Population increases, advances in technology and the continued trend towards inner-city migration have transformed the traditional city of spaces into the modern city of objects. This has necessitated alternative spatial and technological solutions to replenish those environments that were once so intrinsic to society’s day-to-day interactions and communal activities.

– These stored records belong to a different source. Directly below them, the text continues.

# Vitamin B6 metabolism - Flavivirga eckloniae
KEGG pathway fek00750
Organism: Flavivirga eckloniae (Prokaryotes > Bacteria > Bacteroidota > Flavivirga)
Class: Metabolism > Metabolism of cofactors and vitamins

Reactions
* 2-Oxo-3-hydroxy-4-phosphobutanoate <=> O-Phospho-4-hydroxy-L-threonine. O-Phospho-4-hydroxy-L-threonine + 2-Oxoglutarate <=> 2-Oxo-3-hydroxy-4-phosphobutanoate + L-Glutamate (R05085, EC 2.6.1.52). Catalysed by phosphoserine aminotransferase: C1H87_03320.
* 3-Amino-2-oxopropyl phosphate => Pyridoxine phosphate. 3-Amino-2-oxopropyl phosphate + 1-Deoxy-D-xylulose 5-phosphate <=> Pyridoxine phosphate + Orthophosphate + 2 H2O (R05838, EC 2.6.99.2). Catalysed by pyridoxine 5-phosphate synthase: C1H87_09125.
* Pyridoxine phosphate => Pyridoxal phosphate. Pyridoxine phosphate + Oxygen <=> Hydrogen peroxide + Pyridoxal phosphate (R00278, EC 1.4.3.5). Catalysed by pyridoxamine 5'-phosphate oxidase: pdxH (C1H87_01535).
* O-Phospho-4-hydroxy-L-threonine => 4-Hydroxy-L-threonine. O-Phospho-4-hydroxy-L-threonine + H2O <=> 4-Hydroxy-L-threonine + Orthophosphate (R05086, EC 4.2.3.1). Catalysed by threonine synthase: C1H87_01475.
* Pyridoxine <=> Pyridoxal. Pyridoxine + Oxygen <=> Pyridoxal + Hydrogen peroxide (R01711, EC 1.4.3.5). Catalysed by pyridoxamine 5'-phosphate oxidase: pdxH.
* Pyridoxamine phosphate => Pyridoxal phosphate. Pyridoxamine phosphate + H2O + Oxygen <=> Pyridoxal phosphate + Ammonia + Hydrogen peroxide (R00277, EC 1.4.3.5). Catalysed by pyridoxamine 5'-phosphate oxidase: pdxH.
* Pyridoxamine <=> Pyridoxal. Pyridoxamine + H2O + Oxygen <=> Pyridoxal + Ammonia + Hydrogen peroxide (R01710, EC 1.4.3.5). Catalysed by pyridoxamine 5'-phosphate oxidase: pdxH.
- decanoate [cytosol] ⇌ decanoate [peroxisome]. decanoate transport, no gene assigned.
- dodecanoate [cytosol] ⇌ dodecanoate [peroxisome]. dodecanoate transport, no gene assigned.
- (9Z,12Z,15Z)-alpha-linolenate [cytosol] ⇌ (9Z,12Z,15Z)-alpha-linolenate [extracellular]. (9Z.12Z.15Z)-alpha-linolenoyl-CoA export, no gene assigned.
- hexacosanoyl-CoA [cytosol] ⇌ hexacosanoyl-CoA [endoplasmic reticulum]. hexacosanoyl-CoA transport, no gene assigned.
- stearoyl-CoA(4-) [cytosol] ⇌ stearoyl-CoA(4-) [endoplasmic reticulum]. stearoyl-CoA(4-) transport, no gene assigned.
- malonyl-CoA(5-) [cytosol] ⇌ malonyl-CoA(5-) [endoplasmic reticulum]. malonyl-CoA transport, no gene assigned.
- dethiobiotin(1-) [cytosol] ⇌ dethiobiotin(1-) [mitochondrion]. dethiobiotin(1-) transport, no gene assigned.
- 5'-deoxyadenosine [cytosol] ⇌ 5'-deoxyadenosine [mitochondrion]. 5'-deoxyadenosine transport, no gene assigned.
- S-adenosyl-4-methylthio-2-oxobutanoate [cytosol] ⇌ S-adenosyl-4-methylthio-2-oxobutanoate [extracellular]. S-adenosyl-4-methylthio-2-oxobutanoate export, no gene assigned.
- 9xi-episterol [lipid particle] ⇌ 9xi-episterol [cytosol]. 9xi-episterol transport, no gene assigned.
- 9xi-episterol [cytosol] ⇌ 9xi-episterol [endoplasmic reticulum]. 9xi-episteroll transport, no gene assigned.
- 9xi-episterol [extracellular] ⇌ 9xi-episterol [cytosol]. 9xi-episterol export_0_1_1_1_1_0_1_1_1_1_0_1_1_1_1_0_1_1_1_1_0_1_1_1_1, no gene assigned.
- ergosterol [lipid particle] ⇌ ergosterol [cytosol]. ergosterol transport, no gene assigned.
- ergosterol [cytosol] ⇌ ergosterol [endoplasmic reticulum]. ergosterol transport, no gene assigned.
- ergosterol [extracellular] ⇌ ergosterol [cytosol]. Ergosterol export, no gene assigned.
- lanosterol [lipid particle] ⇌ lanosterol [cytosol]. Lanosterol transport, no gene assigned.
- lanosterol [cytosol] ⇌ lanosterol [endoplasmic reticulum]. lanosterol transport, no gene assigned.
- lanosterol [extracellular] ⇌ lanosterol [cytosol]. Lanosterol export, no gene assigned.
- fecosterol [lipid particle] ⇌ fecosterol [cytosol]. fecosterol transport, no gene assigned.
- fecosterol [cytosol] ⇌ fecosterol [endoplasmic reticulum]. fecosterol transport, no gene assigned.
- zymosterol ester [lipid particle] ⇌ zymosterol ester [cytosol]. zymosterol ester transport, no gene assigned.
- zymosterol ester [cytosol] ⇌ zymosterol ester [endoplasmic reticulum]. zymosterol ester transport, no gene assigned.
- zymosterol ester [extracellular] ⇌ zymosterol ester [cytosol]. zymosterol ester export_0_1_1_1_1_0_1_1_1_1_0_1_1_1_1_0_1_1_1_1_0_1_1_1_1, no gene assigned.
- ergosteryl ester [lipid particle] ⇌ ergosterol ester [cytosol]. ergosterol ester transport, no gene assigned.
- ergosterol ester [cytosol] ⇌ ergosteryl ester [endoplasmic reticulum]. ergosterol ester transport, no gene assigned.
- ergosterol ester [extracellular] ⇌ ergosterol ester [cytosol]. ergosterol ester export_0_0_0_1_0_0_0_0_1_0_0_0_0_1_0_0_0_0_1_0_0_0_0_1_0, no gene assigned.
- episterol ester [lipid particle] ⇌ episterol ester [cytosol]. episterol ester transport, no gene assigned.
- episterol ester [cytosol] ⇌ episterol ester [endoplasmic reticulum]. episterol ester transport, no gene assigned.
- fecosterol ester [lipid particle] ⇌ fecosterol ester [cytosol]. fecosterol ester transport, no gene assigned.
- fecosterol ester [cytosol] ⇌ fecosterol ester [endoplasmic reticulum]. fecosterol ester transport, no gene assigned.
- lanosteryl ester [lipid particle] ⇌ lanosterol ester [cytosol]. lanosterol ester transport, no gene assigned.
- lanosterol ester [cytosol] ⇌ lanosteryl ester [endoplasmic reticulum]. lanosterol ester transport, no gene assigned.
- siroheme(8-) [cytosol] ⇌ siroheme(8-) [extracellular]. siroheme export, no gene assigned.
- ferricytochrome c [cytosol] ⇌ ferricytochrome c [mitochondrion]. ferricytochrome c transport, no gene assigned.
- ferrocytochrome c [cytosol] ⇌ ferrocytochrome c [mitochondrion]. ferrocytochrome c transport, no gene assigned.
- octanoate [cytosol] ⇌ octanoate [peroxisome]. octanoate transport, no gene assigned.
- folate(2-) [cytosol] ⇌ folate(2-) [mitochondrion]. folate transport, no gene assigned.
- neurosporaxanthin [cytosol] ⇌ neurosporaxanthin [extracellular]. neurosporaxanthin export, no gene assigned.
- pseudouridine [cytosol] ⇌ pseudouridine [extracellular]. pseudouridine export, no gene assigned.
- 3-methyl-2-butenal [cytosol] ⇌ 3-methyl-2-butenal [extracellular]. 3-methyl-2-butenal export, no gene assigned.
- phytosphingosine(1+) [cytosol] ⇌ phytosphingosine(1+) [extracellular]. phytosphingosine(1+) export, no gene assigned.
- fatty acid [lipid particle] ⇌ fatty acid [cytosol]. fatty acid transport, no gene assigned.
- fatty acid [cytosol] ⇌ fatty acid [mitochondrion]. Fatty acid transport_0_0_0_0_0_0_0_0_0_0_1_1_1_1_1_1_1_1_1_1_0_0_0_0_0, no gene assigned.
- acyl-CoA [cytosol] ⇌ acyl-CoA [endoplasmic reticulum]. acyl-CoA transport, no gene assigned.
- oxaloacetate(2-) [cytosol] ⇌ oxaloacetate(2-) [peroxisome]. oxaloacetate(2-) transport, no gene assigned.
- hexacosanoyl-CoA [cytosol] + ATP(4-) [cytosol] + 2 H2O [cytosol] → cerotate [peroxisome] + ADP(3-) [cytosol] + coenzyme A(4-) [peroxisome] + phosphate [cytosol] + 2 H+ [cytosol]. acyl-CoA transport to peroxisome, no gene assigned.
- coenzyme A(4-) [cytosol] ⇌ coenzyme A(4-) [peroxisome]. coenzyme A(4-) transport, no gene assigned.
- (9Z,12Z,15Z)-alpha-linolenoyl-CoA [cytosol] + ATP(4-) [cytosol] + 2 H2O [cytosol] → (9Z,12Z,15Z)-alpha-linolenate [mitochondrion] + ADP(3-) [cytosol] + coenzyme A(4-) [mitochondrion] + phosphate [cytosol] + 4 H+ [cytosol]. acyl-CoA transport to peroxisome, no gene assigned.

This book considers skycourts and skygardens as ‘alternative social spaces’ that form part of a broader multi-level urban infrastructure – seeking to make good the loss of open space within the built environment. Jason Pomeroy begins the discussion with the decline of the public realm, and how the semi-public realm has been incorporated into a spatial hierarchy that supports the primary figurative spaces on the ground or, in their absence, creates them in the sky. He then considers skycourts and skygardens in terms of the social, cultural, economic, environmental, technological and spatial benefits that they provide to the urban habitat. Pomeroy concludes by advocating a new hybrid that can harness the social characteristics of the public domain, but be placed within buildings as an alternative communal space for the 21st century.
Using graphics and full colour images throughout, the author explores 40 current and forthcoming skycourt and skygarden projects from around the world, including the Shard (London), Marina Bay Sands (Singapore), the Shanghai Tower (China) and the Lotte Tower (South Korea).
London & New York, 2014, 24.6 x 19 cm, illustrated, 302pp. Paperback.